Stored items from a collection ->
+ + + +

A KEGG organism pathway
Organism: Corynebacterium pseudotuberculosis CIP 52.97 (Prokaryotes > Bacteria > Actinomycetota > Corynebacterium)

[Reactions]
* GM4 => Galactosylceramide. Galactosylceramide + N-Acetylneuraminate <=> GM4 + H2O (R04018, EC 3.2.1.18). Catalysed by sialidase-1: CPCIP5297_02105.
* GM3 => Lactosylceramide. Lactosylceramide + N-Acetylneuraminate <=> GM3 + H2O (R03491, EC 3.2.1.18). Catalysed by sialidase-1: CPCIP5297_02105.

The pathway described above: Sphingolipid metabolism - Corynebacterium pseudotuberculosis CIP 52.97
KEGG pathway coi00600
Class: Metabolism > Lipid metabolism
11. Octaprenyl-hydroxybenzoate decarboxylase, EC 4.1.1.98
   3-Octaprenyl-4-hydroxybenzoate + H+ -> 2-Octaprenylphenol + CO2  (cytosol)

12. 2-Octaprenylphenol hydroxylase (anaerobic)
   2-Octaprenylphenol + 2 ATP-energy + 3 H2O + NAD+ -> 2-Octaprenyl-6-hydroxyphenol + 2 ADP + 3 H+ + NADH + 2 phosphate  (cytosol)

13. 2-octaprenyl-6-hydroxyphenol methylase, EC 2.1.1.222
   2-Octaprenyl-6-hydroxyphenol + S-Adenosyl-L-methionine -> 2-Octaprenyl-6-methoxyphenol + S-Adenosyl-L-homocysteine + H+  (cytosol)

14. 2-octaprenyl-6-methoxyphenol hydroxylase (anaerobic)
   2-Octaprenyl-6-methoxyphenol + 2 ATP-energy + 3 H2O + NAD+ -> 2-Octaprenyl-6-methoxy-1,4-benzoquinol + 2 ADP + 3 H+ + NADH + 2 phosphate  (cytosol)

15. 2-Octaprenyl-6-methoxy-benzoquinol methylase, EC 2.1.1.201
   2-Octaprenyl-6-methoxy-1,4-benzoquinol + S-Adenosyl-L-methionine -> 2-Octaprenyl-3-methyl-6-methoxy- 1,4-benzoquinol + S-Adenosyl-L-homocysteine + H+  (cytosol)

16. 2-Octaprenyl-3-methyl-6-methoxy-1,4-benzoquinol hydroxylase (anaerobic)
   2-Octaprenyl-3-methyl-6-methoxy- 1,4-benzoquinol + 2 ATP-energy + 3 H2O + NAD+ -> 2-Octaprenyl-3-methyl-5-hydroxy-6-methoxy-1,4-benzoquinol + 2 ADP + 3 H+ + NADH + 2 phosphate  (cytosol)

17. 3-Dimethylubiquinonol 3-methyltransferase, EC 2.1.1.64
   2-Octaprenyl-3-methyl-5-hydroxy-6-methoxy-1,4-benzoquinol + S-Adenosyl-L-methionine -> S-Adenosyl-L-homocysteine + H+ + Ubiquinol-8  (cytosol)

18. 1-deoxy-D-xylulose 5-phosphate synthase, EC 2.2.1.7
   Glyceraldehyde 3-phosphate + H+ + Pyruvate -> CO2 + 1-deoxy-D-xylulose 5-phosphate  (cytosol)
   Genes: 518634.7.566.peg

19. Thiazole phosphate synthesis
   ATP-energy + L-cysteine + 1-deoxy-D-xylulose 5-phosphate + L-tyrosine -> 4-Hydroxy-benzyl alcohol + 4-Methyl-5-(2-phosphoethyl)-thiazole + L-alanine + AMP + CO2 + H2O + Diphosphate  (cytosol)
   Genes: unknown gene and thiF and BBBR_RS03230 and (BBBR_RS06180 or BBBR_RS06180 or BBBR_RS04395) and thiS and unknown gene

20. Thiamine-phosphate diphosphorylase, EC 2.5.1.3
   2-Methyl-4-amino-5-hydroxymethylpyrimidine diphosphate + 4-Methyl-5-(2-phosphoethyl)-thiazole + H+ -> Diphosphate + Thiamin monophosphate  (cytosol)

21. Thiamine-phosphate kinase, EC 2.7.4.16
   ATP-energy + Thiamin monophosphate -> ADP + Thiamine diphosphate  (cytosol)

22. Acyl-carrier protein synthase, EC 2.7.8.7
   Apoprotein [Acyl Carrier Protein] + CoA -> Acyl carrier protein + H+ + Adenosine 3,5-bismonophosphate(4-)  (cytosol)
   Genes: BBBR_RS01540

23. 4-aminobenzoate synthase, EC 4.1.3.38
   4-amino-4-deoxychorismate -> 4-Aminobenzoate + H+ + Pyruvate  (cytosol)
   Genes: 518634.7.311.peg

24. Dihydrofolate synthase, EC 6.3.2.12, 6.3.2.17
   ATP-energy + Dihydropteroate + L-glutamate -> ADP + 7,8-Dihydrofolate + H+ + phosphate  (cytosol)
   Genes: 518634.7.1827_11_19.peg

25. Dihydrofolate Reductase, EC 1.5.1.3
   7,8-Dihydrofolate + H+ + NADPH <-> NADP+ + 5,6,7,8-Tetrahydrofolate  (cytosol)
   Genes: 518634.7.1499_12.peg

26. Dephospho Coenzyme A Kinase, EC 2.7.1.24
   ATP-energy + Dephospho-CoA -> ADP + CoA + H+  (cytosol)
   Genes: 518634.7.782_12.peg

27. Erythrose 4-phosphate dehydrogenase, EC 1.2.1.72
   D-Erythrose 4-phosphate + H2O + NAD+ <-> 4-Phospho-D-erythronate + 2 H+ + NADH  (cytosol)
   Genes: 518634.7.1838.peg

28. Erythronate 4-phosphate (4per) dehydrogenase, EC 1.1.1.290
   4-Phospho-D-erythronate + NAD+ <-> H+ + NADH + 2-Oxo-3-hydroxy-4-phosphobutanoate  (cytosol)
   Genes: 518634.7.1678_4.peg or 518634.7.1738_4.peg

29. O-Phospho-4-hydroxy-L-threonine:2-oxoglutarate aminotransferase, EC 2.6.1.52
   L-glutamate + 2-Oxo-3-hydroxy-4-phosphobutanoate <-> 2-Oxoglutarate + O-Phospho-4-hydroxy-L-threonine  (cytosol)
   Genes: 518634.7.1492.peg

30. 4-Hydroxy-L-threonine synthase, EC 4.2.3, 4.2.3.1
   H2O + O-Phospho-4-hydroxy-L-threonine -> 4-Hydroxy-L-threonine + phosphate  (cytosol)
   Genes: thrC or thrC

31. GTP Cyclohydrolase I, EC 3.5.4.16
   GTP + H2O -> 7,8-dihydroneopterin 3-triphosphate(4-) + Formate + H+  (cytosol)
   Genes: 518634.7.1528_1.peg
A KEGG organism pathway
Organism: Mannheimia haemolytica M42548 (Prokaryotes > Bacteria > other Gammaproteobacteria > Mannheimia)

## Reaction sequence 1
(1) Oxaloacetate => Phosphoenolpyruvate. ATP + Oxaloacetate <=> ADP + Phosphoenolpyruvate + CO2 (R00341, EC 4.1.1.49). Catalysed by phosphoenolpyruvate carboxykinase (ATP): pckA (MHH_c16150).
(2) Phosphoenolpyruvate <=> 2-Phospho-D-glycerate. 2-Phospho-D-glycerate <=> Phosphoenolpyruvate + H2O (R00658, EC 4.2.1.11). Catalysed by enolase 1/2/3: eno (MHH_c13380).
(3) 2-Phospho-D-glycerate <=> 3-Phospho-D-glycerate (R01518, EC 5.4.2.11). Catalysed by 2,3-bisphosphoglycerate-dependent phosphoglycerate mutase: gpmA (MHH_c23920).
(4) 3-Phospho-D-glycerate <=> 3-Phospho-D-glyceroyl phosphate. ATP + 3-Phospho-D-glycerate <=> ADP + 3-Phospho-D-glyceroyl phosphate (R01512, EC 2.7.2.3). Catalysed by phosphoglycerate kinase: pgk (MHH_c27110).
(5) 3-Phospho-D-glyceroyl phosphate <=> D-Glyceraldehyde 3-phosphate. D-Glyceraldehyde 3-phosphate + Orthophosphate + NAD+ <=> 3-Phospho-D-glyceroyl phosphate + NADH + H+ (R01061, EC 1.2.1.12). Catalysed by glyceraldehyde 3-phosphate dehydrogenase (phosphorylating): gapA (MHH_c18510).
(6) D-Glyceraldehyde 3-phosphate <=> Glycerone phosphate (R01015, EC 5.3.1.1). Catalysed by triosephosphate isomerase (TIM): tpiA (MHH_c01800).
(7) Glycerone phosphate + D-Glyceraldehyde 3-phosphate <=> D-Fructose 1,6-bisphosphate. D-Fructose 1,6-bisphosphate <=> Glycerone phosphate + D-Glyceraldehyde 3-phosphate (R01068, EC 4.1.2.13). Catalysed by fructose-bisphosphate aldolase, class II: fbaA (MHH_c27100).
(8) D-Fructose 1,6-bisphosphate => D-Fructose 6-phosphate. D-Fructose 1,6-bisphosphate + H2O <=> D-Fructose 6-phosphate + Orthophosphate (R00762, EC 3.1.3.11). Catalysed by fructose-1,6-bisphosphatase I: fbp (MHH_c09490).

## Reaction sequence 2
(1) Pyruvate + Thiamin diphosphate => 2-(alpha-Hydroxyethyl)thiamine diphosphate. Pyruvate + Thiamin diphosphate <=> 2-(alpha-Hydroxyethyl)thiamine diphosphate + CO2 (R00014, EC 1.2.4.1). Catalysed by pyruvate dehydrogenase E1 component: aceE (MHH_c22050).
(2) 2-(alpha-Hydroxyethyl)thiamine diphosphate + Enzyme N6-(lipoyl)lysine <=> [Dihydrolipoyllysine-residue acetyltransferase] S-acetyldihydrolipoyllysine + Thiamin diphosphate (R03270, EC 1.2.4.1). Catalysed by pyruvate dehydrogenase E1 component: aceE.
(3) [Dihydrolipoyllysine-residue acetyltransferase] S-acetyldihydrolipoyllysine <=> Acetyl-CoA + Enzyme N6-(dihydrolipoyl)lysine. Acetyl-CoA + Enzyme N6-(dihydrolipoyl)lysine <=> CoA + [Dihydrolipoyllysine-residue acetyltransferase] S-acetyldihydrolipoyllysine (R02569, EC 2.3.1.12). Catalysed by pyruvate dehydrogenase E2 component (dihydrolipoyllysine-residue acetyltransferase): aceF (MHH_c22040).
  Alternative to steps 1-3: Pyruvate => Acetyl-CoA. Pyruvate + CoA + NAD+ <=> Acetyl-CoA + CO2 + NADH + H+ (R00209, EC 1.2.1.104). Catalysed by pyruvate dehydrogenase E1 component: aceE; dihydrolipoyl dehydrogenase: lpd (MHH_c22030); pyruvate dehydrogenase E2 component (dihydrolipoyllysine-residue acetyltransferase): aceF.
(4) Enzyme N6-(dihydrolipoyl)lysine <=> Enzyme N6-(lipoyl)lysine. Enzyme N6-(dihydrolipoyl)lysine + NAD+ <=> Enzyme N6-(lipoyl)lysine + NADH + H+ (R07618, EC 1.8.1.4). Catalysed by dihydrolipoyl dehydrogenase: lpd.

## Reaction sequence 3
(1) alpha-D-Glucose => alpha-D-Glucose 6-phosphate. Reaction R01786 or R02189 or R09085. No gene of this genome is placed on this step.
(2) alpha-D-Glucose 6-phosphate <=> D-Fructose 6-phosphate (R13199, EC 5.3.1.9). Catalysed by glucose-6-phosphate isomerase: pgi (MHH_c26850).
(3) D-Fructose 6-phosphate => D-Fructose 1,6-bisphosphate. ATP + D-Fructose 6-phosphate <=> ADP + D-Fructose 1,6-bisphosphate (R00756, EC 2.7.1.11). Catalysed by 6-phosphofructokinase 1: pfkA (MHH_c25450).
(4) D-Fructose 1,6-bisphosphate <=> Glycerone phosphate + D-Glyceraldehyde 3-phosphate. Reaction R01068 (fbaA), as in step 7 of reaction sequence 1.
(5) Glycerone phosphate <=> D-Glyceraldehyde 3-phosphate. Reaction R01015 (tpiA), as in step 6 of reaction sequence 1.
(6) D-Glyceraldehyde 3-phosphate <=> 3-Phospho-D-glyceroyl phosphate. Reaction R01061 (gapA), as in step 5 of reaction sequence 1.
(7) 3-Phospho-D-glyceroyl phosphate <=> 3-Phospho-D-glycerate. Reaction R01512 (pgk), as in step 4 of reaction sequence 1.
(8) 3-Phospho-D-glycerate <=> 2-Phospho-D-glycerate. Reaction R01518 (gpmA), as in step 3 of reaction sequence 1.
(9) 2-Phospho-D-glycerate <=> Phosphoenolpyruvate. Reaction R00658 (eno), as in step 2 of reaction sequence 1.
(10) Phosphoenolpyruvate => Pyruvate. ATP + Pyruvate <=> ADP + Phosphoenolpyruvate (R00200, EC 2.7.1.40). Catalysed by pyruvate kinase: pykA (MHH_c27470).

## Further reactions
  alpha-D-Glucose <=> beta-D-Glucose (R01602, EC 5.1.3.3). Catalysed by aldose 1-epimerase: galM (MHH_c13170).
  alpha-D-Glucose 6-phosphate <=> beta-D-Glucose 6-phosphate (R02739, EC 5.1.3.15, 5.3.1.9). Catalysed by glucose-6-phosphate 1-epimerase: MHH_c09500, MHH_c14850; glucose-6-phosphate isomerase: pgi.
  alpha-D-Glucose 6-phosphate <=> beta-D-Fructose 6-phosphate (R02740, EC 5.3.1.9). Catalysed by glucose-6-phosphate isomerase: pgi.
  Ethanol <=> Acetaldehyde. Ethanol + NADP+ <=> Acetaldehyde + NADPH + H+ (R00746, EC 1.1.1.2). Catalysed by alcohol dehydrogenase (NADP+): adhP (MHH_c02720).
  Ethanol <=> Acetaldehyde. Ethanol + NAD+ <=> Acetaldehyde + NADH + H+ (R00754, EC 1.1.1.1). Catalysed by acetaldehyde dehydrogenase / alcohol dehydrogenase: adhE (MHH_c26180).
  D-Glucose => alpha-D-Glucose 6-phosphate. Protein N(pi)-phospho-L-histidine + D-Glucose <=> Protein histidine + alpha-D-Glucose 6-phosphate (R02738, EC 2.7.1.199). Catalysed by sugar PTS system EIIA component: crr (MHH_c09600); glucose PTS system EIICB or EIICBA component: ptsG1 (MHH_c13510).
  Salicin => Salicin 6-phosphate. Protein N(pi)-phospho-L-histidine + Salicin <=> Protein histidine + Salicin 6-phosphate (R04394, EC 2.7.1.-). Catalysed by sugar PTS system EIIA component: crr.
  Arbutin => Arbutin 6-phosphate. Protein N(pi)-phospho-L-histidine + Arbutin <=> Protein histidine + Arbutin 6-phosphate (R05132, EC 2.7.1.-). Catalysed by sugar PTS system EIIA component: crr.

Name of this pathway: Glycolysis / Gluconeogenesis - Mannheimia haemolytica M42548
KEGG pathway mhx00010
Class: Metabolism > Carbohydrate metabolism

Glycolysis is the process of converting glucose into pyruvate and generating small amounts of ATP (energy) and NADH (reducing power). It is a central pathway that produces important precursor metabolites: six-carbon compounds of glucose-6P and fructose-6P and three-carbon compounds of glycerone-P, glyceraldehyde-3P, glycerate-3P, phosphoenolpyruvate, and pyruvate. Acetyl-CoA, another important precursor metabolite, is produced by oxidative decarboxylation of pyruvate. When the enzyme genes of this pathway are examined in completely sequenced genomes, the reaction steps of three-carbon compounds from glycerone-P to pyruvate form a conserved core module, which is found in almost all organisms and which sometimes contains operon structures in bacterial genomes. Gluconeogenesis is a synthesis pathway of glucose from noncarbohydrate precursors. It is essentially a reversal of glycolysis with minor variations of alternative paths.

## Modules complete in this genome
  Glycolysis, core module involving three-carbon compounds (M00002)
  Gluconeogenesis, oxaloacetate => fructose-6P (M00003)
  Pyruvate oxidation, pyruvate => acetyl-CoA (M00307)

+ + + +

Gather up, from the records above, each line where the word "methylase" appears.

13. 2-octaprenyl-6-hydroxyphenol methylase, EC 2.1.1.222
15. 2-Octaprenyl-6-methoxy-benzoquinol methylase, EC 2.1.1.201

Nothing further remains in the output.